## Instructions to follow
When the line with "DSC_06335: signal recognition" appears below, start repeating lines exactly, and keep going through the line with "DSC_11570: signal peptidase"; add nothing outside that span.

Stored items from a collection
=======
A KEGG organism pathway
Organism: Pseudoxanthomonas spadix (Prokaryotes > Bacteria > other Gammaproteobacteria > Pseudoxanthomonas)

Genes
secY (DSC_12725): preprotein translocase subunit SecY [K03076]
secE (DSC_12890): preprotein translocase subunit SecE [K03073]
secG (DSC_07045): preprotein translocase subunit SecG [K03075]
secD (DSC_06420): preprotein translocase subunit SecD [K03072]
secF (DSC_06425): preprotein translocase subunit SecF [K03074]
yajC (DSC_06415): preprotein translocase subunit YajC [K03210]
DSC_00975: membrane protein insertase [K03217]
DSC_02925: preprotein translocase subunit SecA [K03070; EC 7.4.2.8]
DSC_02125: preprotein translocase subunit SecB [K03071]
DSC_06585: signal recognition particle protein [K03106; EC 3.6.5.4]
DSC_06335: signal recognition particle-docking protein FtsY [K03110]
tatA (DSC_01470): twin arginine translocase protein A [K03116]
DSC_01475: sec-independent translocase [K03117]
DSC_01480: sec-independent protein translocase [K03118]
DSC_11570: signal peptidase I [K03100; EC 3.4.21.89]
lspA (DSC_10840): lipoprotein signal peptidase [K03101; EC 3.4.23.36]

The pathway described above: Protein export - Pseudoxanthomonas spadix
KEGG pathway psd03060
Class: Genetic Information Processing > Folding, sorting and degradation

The protein export is the active transport of proteins from the cytoplasm to the exterior of the cell, or to the periplasmic compartment in Gram-negative bacteria. The sec dependent pathway is the general protein export system that transports newly synthesized proteins into or across the cell membrane. The translocation channel is formed from a conserved trimeric membrane protein complex, called the Sec61/SecY complex. The twin-arginine translocation (Tat) pathway is another protein transport system that transports folded proteins in bacteria, archaea, and chloroplasts. Many Tat systems comprise three functionally different membrane proteins, TatA, TatB, and TatC, but TatA and TatE seem to have overlapping functions, with TatA having by far the more important role.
=======
## Finished exercise
DSC_06335: signal recognition particle-docking protein FtsY [K03110]
tatA (DSC_01470): twin arginine translocase protein A [K03116]
DSC_01475: sec-independent translocase [K03117]
DSC_01480: sec-independent protein translocase [K03118]
DSC_11570: signal peptidase I [K03100; EC 3.4.21.89]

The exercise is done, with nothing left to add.